About this exercise
When the line containing "Curated chemical-gene interactions, Comparative" appears in the entries below, begin printing there and stop after the line containing "Effects on cell"; print each of those lines exactly and no other line.

• • • • • • •

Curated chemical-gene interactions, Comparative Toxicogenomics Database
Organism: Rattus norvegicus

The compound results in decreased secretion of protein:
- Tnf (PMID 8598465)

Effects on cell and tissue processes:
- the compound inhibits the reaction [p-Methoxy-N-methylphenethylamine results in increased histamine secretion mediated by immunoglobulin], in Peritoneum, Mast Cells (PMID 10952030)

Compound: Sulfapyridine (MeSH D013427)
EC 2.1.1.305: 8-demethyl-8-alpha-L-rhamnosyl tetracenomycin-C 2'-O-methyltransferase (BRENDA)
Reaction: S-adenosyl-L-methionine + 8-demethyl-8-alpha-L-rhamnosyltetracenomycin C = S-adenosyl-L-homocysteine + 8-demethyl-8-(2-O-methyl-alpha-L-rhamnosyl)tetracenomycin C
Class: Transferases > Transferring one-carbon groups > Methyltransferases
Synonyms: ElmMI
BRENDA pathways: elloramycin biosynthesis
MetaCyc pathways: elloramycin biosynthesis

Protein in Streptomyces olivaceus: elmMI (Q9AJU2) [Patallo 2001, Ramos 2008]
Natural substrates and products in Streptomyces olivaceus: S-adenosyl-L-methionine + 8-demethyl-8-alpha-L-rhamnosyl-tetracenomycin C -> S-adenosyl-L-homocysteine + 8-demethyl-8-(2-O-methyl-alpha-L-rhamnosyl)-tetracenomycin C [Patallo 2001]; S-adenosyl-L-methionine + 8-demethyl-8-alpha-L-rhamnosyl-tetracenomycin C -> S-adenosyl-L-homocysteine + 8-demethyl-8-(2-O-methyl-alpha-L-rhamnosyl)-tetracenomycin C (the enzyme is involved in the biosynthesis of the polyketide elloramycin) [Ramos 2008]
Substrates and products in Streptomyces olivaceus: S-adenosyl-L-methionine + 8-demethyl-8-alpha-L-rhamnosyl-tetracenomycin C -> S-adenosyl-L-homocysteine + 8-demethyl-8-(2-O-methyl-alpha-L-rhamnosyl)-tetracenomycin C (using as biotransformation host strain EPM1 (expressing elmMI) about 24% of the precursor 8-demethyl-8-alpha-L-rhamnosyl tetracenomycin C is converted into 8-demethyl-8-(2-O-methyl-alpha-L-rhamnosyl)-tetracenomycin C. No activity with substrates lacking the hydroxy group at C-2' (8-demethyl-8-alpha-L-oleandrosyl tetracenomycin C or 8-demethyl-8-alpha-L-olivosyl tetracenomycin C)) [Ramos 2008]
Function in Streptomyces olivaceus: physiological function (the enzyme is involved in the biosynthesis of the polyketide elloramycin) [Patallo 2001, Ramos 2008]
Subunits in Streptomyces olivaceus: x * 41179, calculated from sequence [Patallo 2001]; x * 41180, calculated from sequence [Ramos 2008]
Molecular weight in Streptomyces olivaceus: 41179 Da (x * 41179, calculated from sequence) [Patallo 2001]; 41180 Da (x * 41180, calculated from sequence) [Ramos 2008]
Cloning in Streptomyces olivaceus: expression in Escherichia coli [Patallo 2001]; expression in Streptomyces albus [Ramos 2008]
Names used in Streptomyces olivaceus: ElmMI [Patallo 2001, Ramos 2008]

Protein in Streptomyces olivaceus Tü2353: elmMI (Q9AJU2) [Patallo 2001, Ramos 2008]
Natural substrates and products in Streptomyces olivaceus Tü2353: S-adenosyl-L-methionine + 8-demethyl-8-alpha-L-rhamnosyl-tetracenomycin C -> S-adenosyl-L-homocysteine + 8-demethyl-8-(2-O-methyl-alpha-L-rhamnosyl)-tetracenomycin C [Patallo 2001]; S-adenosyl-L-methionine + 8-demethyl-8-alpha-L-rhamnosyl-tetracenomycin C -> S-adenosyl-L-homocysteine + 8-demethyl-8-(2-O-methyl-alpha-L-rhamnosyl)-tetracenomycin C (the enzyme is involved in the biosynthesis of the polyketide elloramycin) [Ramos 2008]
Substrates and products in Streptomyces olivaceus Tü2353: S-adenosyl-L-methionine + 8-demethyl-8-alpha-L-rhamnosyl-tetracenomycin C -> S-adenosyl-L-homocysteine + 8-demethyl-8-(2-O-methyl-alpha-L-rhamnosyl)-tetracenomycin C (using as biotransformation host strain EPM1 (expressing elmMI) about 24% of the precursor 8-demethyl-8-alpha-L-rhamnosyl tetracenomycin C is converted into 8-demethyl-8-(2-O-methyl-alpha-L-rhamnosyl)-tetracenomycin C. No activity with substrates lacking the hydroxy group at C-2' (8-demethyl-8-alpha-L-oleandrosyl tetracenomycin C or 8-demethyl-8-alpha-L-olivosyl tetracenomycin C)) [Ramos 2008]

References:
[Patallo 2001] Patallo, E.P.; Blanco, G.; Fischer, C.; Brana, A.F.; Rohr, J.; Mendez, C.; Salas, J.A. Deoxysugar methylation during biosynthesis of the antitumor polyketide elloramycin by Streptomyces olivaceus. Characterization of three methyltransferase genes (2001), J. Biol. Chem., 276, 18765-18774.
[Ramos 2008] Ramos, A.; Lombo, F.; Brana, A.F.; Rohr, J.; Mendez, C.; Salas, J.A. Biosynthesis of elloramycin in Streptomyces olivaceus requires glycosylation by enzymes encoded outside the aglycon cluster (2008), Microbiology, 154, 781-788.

• • • • • • •

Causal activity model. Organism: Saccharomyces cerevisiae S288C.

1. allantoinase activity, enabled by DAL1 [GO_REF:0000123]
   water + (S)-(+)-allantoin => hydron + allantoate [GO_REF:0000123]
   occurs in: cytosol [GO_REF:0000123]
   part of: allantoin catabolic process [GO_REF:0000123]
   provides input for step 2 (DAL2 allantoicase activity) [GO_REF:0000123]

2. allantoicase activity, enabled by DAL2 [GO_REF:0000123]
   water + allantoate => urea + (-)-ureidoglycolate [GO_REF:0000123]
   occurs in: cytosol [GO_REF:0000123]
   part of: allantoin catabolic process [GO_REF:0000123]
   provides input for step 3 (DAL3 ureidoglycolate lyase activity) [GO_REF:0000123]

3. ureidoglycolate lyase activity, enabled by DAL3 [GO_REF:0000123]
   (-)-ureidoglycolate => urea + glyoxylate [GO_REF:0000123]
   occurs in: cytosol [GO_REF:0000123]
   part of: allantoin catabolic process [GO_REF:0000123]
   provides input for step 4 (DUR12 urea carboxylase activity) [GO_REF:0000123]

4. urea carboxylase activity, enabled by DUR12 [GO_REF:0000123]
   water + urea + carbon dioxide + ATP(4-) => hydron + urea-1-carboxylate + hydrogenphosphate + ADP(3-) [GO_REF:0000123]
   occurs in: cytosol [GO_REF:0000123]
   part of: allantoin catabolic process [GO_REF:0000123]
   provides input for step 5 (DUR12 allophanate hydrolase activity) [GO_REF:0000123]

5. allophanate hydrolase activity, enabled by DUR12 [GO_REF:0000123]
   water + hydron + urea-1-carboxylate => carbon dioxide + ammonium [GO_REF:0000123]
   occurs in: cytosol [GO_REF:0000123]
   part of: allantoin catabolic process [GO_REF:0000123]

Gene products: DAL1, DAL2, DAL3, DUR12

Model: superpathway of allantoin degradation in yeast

• • • • • • •

Exercise answer
Curated chemical-gene interactions, Comparative Toxicogenomics Database
Organism: Rattus norvegicus

The compound results in decreased secretion of protein:
- Tnf (PMID 8598465)

Effects on cell and tissue processes:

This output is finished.